Some IDIOT was yelling that I dropped something. No fucking duh! Everyone stared because it had sounded like a floodlight full of sarin. No time for malarkey, I could hear the train I needed to catch beyond the turnstiles. (It only occurred to me later that I could have had a de Menezes moment there, shot seven times in the head because we live in a >9/11 world.)

I carried the dripping dinner bag, scooter and half-eaten fritter to the platform where I just missed the train. Finished the bammy in time for the next train, then hurried to take the dinner in paper bag wrapped in dripping plastic out, sticking my hand into a lagoon of glass shards marinating in roots drink. Started bleeding. Caught train but barely with everyone staring, and had to throw out the sticky plastic bag that had taken the worst frag assault. Tried to clean off my left hand, flicking glass and blood specks everywhere.

So now I won't be able to steer the scooter very well, have no bag to carry dinner in and the bottom of the inner paper bag is sopping and studded with glass. I have to put it on the scooter to carry it, it's so hazardous and gross. I consider throwing it all out, but we’ve been through so much already.

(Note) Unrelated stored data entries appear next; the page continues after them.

Organisms with evidence: Aspergillus fumigatus
Source: MetaCyc
The source copy stores no step order; order and directions below are inferred from shared metabolites.

Steps:
1. L-phenylalanine + L-serine + 2 ATP => cyclo(L-phenylalanyl-L-seryl) + 2 ADP + 2 phosphate + 2 H+ (EC 6.3.2.-)
   enzyme: cyclo (L-Phe-L-Ser) synthetase [Aspergillus fumigatus], encoded by gliP (AFUA_6G09660)
2. cyclo(L-phenylalanyl-L-seryl) + 2 reduced [NADPH-hemoprotein reductase] + 2 oxygen => 3-benzyl-3,6-dihydroxy-6-(hydroxymethyl)-diketopiperazine + 2 oxidized [NADPH-hemoprotein reductase] + 2 H2O (EC 1.14.14.-)
   enzyme: cyclo(L-Phe-L-Ser) hydroxylase [Aspergillus fumigatus], encoded by gliC (AFUA_6G09670)
3. 3-benzyl-3,6-dihydroxy-6-(hydroxymethyl)-diketopiperazine + 2 glutathione => 3-benzyl-3,6 -bis(glutathione)- 6-(hydroxymethyl)-diketopiperazine + 2 H2O (EC 2.5.1.18)
   enzyme: glutathione S-transferase [Aspergillus fumigatus], encoded by gliG (AFUA_6G09690)
4. 3-benzyl-3,6 -bis(glutathione)- 6-(hydroxymethyl)-diketopiperazine => 3-benzyl-3,6 -bis(cysteinylglycine)- 6-(hydroxymethyl)-diketopiperazine + 2 5-oxo-L-proline (EC 4.3.2.-)
   enzyme: γ-glutamylcyclotransferase [Aspergillus fumigatus], encoded by gliK (AFUA_6G09700)
5. 3-benzyl-3,6 -bis(cysteinylglycine)- 6-(hydroxymethyl)-diketopiperazine + 2 H2O => 3-benzyl-3,6 -bis(cysteinyl)- 6-(hydroxymethyl)-diketopiperazine + 2 glycine (EC 3.4.13.19)
   enzyme: 3-benzyl-3,6 -bis(cysteinylglycine)-6-(hydroxymethyl)-diketopiperazine dipeptidase [Aspergillus fumigatus], encoded by gliJ (AFUA_6G09650); activated by Mn2+, Zn2+
6. 3-benzyl-3,6 -bis(cysteinyl)- 6-(hydroxymethyl)-diketopiperazine + 2 H2O => 3-benzyl-3,6 -dithio-6-(hydroxymethyl)-diketopiperazine + 2 ammonium + 2 pyruvate (EC 4.4.1.-)
   enzyme: 3-benzyl-3,6 -bis(cysteinyl)- 6-(hydroxymethyl)-diketopiperazine lyase, gene not recorded (protein C-S lyase subunit); cofactors: pyridoxal 5'-phosphate
   enzyme: 3-benzyl-3,6 -bis(cysteinyl)- 6-(hydroxymethyl)-diketopiperazine lyase [Aspergillus fumigatus], encoded by Glil
7. 3-benzyl-3,6 -dithio-6-(hydroxymethyl)-diketopiperazine + oxygen => 3-benzyl-3,6 -disulfide-6-(hydroxymethyl)-diketopiperazine + hydrogen peroxide (EC 1.8.3.2)
   enzyme: 3-benzyl-3,6 -dithio-6-(hydroxymethyl)-diketopiperazine oxidase [Aspergillus fumigatus], encoded by gliT (AFUA_6G09740); cofactors: FAD
8. 3-benzyl-3,6 -disulfide-6-(hydroxymethyl)-diketopiperazine => N-desmethyl-gliotoxin
   no enzyme is linked to this step in the database
9. S-adenosyl-L-methionine + N-desmethyl-gliotoxin => gliotoxin + S-adenosyl-L-homocysteine + H+ (EC 2.1.1.-)
   enzyme: N-desmethyl-gliotoxin N-methyltransferase [Aspergillus fumigatus], encoded by gliN (AFUA_6G09720)

Genes (8): gliP, gliC, gliG, gliK, gliJ, Glil, gliT, gliN

This is the pathway gliotoxin biosynthesis

Identifier: PWY-7533
Pathway class: Toxin Biosynthesis
Expected taxonomic range: Aspergillaceae; Fungi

Get to city, run out because I have 5 mins to make a 10 minute trip on a scooter in the dark with a bleeding hand. And the bag is still a problem, let alone bloody-hand driving. Dunkin' Donuts is hosting a symposium of two customers not discussing anything transactional with the counterperson. I ask a Sikh selling papers in a kiosk if he has a shopping bag, he says a small one, fumbles for a while and comes up with one big enough for a Snapple and a pack of cigarettes. I'd already thought that worst come to worst, I'd go to Pret a Manger because they're usually nicer than any other chain gangers.

They kindly and quickly obliged me with a bag, perhaps guessing the disaster since I was carrying a cactus of sodden brown paper and glass slivers on my scooter like a palanquin, plus I looked like my mom was on fire. I bagged my Jamaican tragedy, belted the bag to my side where it would swing around and threaten my balance while scootering at high speed, and jammed to the office. To save time, I rode against traffic in low light and nearly got hit by bikes twice.

Got to work and clocked in four minutes late.